Organism: Zoysia japonica ssp. nagirizaki
Source: MapMan bin assignment (PLAZA 5.0)

Sensing and signalling (7):
Zjn_sc00012.1.g00900.1.sm.mkhc, Zjn_sc00013.1.g10510.1.sm.mk, Zjn_sc00133.1.g00960.1.sm.mkhc, Zjn_sc00027.1.g00890.1.sm.mkhc, Zjn_sc00014.1.g10590.1.sm.mk, Zjn_sc00008.1.g04610.1.am.mk, Zjn_sc00069.1.g00890.1.am.mk

MapMan bin: External stimuli response > carbon dioxide
Identifier: 26.2
Parent terms: is a External stimuli response
Child terms with annotated genes: External stimuli response > carbon dioxide > sensing and signalling (7)
Secondary metabolism > terpenoids > isoprenyl diphosphate biosynthesis > isoprenyl diphosphate synthase (IDS)
Hordeum vulgare, MapMan bin assignment (PLAZA 5.0)

Identifier: 9.1.3.3
Parent terms: is a Secondary metabolism > terpenoids > isoprenyl diphosphate biosynthesis

Genes assigned to this bin (5):
- Horvu_MOREX_2H01G248300
- Horvu_MOREX_6H01G117800
- Horvu_MOREX_6H01G383600
- Horvu_MOREX_5H01G732200
- Horvu_MOREX_5H01G732100
Thiamine metabolism - Mesoplasma florum W37
KEGG pathway mfw00730
Organism: Mesoplasma florum W37 (Prokaryotes > Bacteria > Mycoplasmatota > Mesoplasma)
Class: Metabolism > Metabolism of cofactors and vitamins

Reactions
- Adenylyl-[sulfur-carrier protein] => Thiocarboxy-[sulfur-carrier protein]. [Enzyme]-S-sulfanylcysteine + Adenylyl-[sulfur-carrier protein] + Reduced acceptor <=> AMP + Thiocarboxy-[sulfur-carrier protein] + [Enzyme]-cysteine + Acceptor (R07461, EC 2.8.1.4). Catalysed by tRNA uracil 4-sulfurtransferase: mflW37_6310.
- Thiamin monophosphate => Thiamine. Thiamin monophosphate + H2O <=> Thiamine + Orthophosphate (R02135, EC 3.1.3.100). Catalysed by ribosome biogenesis GTPase / thiamine phosphate phosphatase: mflW37_2280.
- Thiamine => Thiamin diphosphate. ATP + Thiamine <=> AMP + Thiamin diphosphate (R00619, EC 2.7.6.2). Catalysed by thiamine pyrophosphokinase: mflW37_2300.
- Thiamin diphosphate => Thiamin monophosphate. Thiamin diphosphate + H2O <=> Thiamin monophosphate + Orthophosphate (R00615, EC 3.6.1.-). Catalysed by ribosome biogenesis GTPase / thiamine phosphate phosphatase: mflW37_2280.
- Thiamin diphosphate => Thiamin triphosphate. Thiamin diphosphate + ADP <=> Thiamin triphosphate + AMP (R11319, EC 2.7.4.3). Catalysed by adenylate kinase: mflW37_1490.
Target: Sprn
Organism: Rattus norvegicus (translated from human by orthology)
Evidence: text mining, prediction, high-throughput screens or automatic expansion of pathway diagrams; not curated as such by hand
Identifier: Q5BIV7
Protein name: Shadow of prion protein

Text-mined or predicted regulation:
- Transcription factors without a cited paper, each regulates transcription of Sprn: A0A8I5ZMQ8, Egr1, Esr1, Fos, Hnf4a, Zfp263 [PAZAR, DoRothEA confidence D]
Folate biosynthesis in Pseudoxanthobacter soli DSM 19599
Subsystem of EMBL GEMs Pseudoxanthobacter soli DSM 19599, a genome-scale metabolic model of Pseudoxanthobacter soli DSM 19599. It holds 3 reactions and 3 genes.
The model file names no subsystems; reactions are grouped by the subsystem or pathway that their identifiers have in BiGG, VMH, KEGG or MetaCyc.

reaction | equation | compartment | EC | gene rule | PMID
DHNPA_1: Dihydroneopterin aldolase | Dihydroneopterin → Glycolaldehyde + 2 Amino 4 hydroxy 6 hydroxymethyl 7 8 dihydropteridine | cytosol | - | WP_073625417.1 | -
DHPS: Dihydropteroate synthase | 4-Aminobenzoate + 2 Amino 4 hydroxy 6 hydroxymethyl 7 8 dihydropteridine → Dihydropteroate + H2O | cytosol | - | WP_073625416.1 | -
PABB | Chorismate + Ammonium → 4-amino-4-deoxychorismate + H2O | cytosol | 2.6.1.85 | WP_073625275.1 | -
- zgc:171927 (103045400): ras-related protein ORAB-1 [K07874]
- rab7b (103037223): ras-related protein Rab-7b [K07897; EC 3.6.5.2]
- 103037857: ras-related protein rab7 [K07897; EC 3.6.5.2]
- si:dkey-13a21.4 (103042533): ras-related protein Rab-7a [K07897; EC 3.6.5.2]
- rab7a (103043048): ras-related protein Rab-7a [K07897; EC 3.6.5.2]
- rab8a (103043778): ras-related protein Rab-8A [K07901]
- rab33ba (103022467): RAB33B, member RAS oncogene family a [K07920]
- zgc:101559 (103024663): ras-related protein Rab-33B-like [K07920]
- rab33bb (103034165): ras-related protein Rab-33B [K07920]
- rab39ba (103034714): RAB39B, member RAS oncogene family a [K07925]
- rab42b (103039600): ras-related protein Rab-42b isoform X2 [K07925]
- rab39bb (103045353): RAB39B, member RAS oncogene family b [K07925]
- mlst8 (125781226): target of rapamycin complex subunit LST8 [K08266]
- hif1aa (103022448): hypoxia-inducible factor 1-alpha [K08268]
- hif1al (103027586): hypoxia-inducible factor 1-alpha-like [K08268]
- hif1ab (103033873): hypoxia-inducible factor 1-alpha-like [K08268]
- hif1al2 (103041845): hypoxia-inducible factor 1-alpha-like isoform X1 [K08268]
- ulk2 (103026407): serine/threonine-protein kinase ULK2 isoform X1 [K08269; EC 2.7.11.1]
- ddit4 (103022257): DNA damage-inducible transcript 4 protein [K08270]
- 103024026: DNA damage-inducible transcript 4 protein-like [K08270]
- atg13 (103039487): autophagy-related protein 13 isoform X2 [K08331]
- pik3r4 (103025076): phosphoinositide 3-kinase regulatory subunit 4 isoform X1 [K08333; EC 2.7.11.1]
- becn1 (103023868): beclin-1 [K08334]
- atg12 (103033439): ubiquitin-like protein ATG12 [K08336]
- atg7 (103035842): ubiquitin-like modifier-activating enzyme ATG7 isoform X2 [K08337]
- atg5 (103047871): autophagy protein 5 isoform X1 [K08339]
- zgc:92606 (103027931): gamma-aminobutyric acid receptor-associated protein-like 1 [K08341]
- gabarapl2 (103031579): gamma-aminobutyric acid receptor-associated protein-like 2 [K08341]
- gabarapb (103039768): GABA(A) receptor-associated protein b [K08341]
- 103044705: gamma-aminobutyric acid receptor-associated protein [K08341]
- atg4da (103025250): cysteine protease atg4da [K08342; EC 3.4.22.-]
- atg4a (103025276): cysteine protease ATG4A isoform X2 [K08342; EC 3.4.22.-]
- atg4b (103029112): cysteine protease ATG4B isoform X1 [K08342; EC 3.4.22.-]
- atg4c (103037279): cysteine protease ATG4C [K08342; EC 3.4.22.-]
- 103041107: cysteine protease atg4da [K08342; EC 3.4.22.-]
- atg3 (103036858): ubiquitin-like-conjugating enzyme ATG3 [K08343]
- stx7l (103037888): syntaxin-7 [K08488]
- stx17 (103027208): syntaxin-17 [K08491]
- snap29 (103037801): synaptosomal-associated protein 29 [K08509]
- si:ch73-234b20.5 (103023660): vesicle-associated membrane protein 8 [K08512]
- vamp8 (103036711): vesicle-associated membrane protein 8 isoform X1 [K08512]
- ykt6 (103038363): synaptobrevin homolog YKT6 [K08516]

§ §

* Brief
Beginning with the line that has "Hordeum vulgare, MapMan" and ending with the line that has "Folate biosynthesis in", set down the lines above exactly and include no others.

* Result for this exercise
Hordeum vulgare, MapMan bin assignment (PLAZA 5.0)

Identifier: 9.1.3.3
Parent terms: is a Secondary metabolism > terpenoids > isoprenyl diphosphate biosynthesis

Genes assigned to this bin (5):
- Horvu_MOREX_2H01G248300
- Horvu_MOREX_6H01G117800
- Horvu_MOREX_6H01G383600
- Horvu_MOREX_5H01G732200
- Horvu_MOREX_5H01G732100
Thiamine metabolism - Mesoplasma florum W37
KEGG pathway mfw00730
Organism: Mesoplasma florum W37 (Prokaryotes > Bacteria > Mycoplasmatota > Mesoplasma)
Class: Metabolism > Metabolism of cofactors and vitamins

Reactions
- Adenylyl-[sulfur-carrier protein] => Thiocarboxy-[sulfur-carrier protein]. [Enzyme]-S-sulfanylcysteine + Adenylyl-[sulfur-carrier protein] + Reduced acceptor <=> AMP + Thiocarboxy-[sulfur-carrier protein] + [Enzyme]-cysteine + Acceptor (R07461, EC 2.8.1.4). Catalysed by tRNA uracil 4-sulfurtransferase: mflW37_6310.
- Thiamin monophosphate => Thiamine. Thiamin monophosphate + H2O <=> Thiamine + Orthophosphate (R02135, EC 3.1.3.100). Catalysed by ribosome biogenesis GTPase / thiamine phosphate phosphatase: mflW37_2280.
- Thiamine => Thiamin diphosphate. ATP + Thiamine <=> AMP + Thiamin diphosphate (R00619, EC 2.7.6.2). Catalysed by thiamine pyrophosphokinase: mflW37_2300.
- Thiamin diphosphate => Thiamin monophosphate. Thiamin diphosphate + H2O <=> Thiamin monophosphate + Orthophosphate (R00615, EC 3.6.1.-). Catalysed by ribosome biogenesis GTPase / thiamine phosphate phosphatase: mflW37_2280.
- Thiamin diphosphate => Thiamin triphosphate. Thiamin diphosphate + ADP <=> Thiamin triphosphate + AMP (R11319, EC 2.7.4.3). Catalysed by adenylate kinase: mflW37_1490.
Target: Sprn
Organism: Rattus norvegicus (translated from human by orthology)
Evidence: text mining, prediction, high-throughput screens or automatic expansion of pathway diagrams; not curated as such by hand
Identifier: Q5BIV7
Protein name: Shadow of prion protein

Text-mined or predicted regulation:
- Transcription factors without a cited paper, each regulates transcription of Sprn: A0A8I5ZMQ8, Egr1, Esr1, Fos, Hnf4a, Zfp263 [PAZAR, DoRothEA confidence D]
Folate biosynthesis in Pseudoxanthobacter soli DSM 19599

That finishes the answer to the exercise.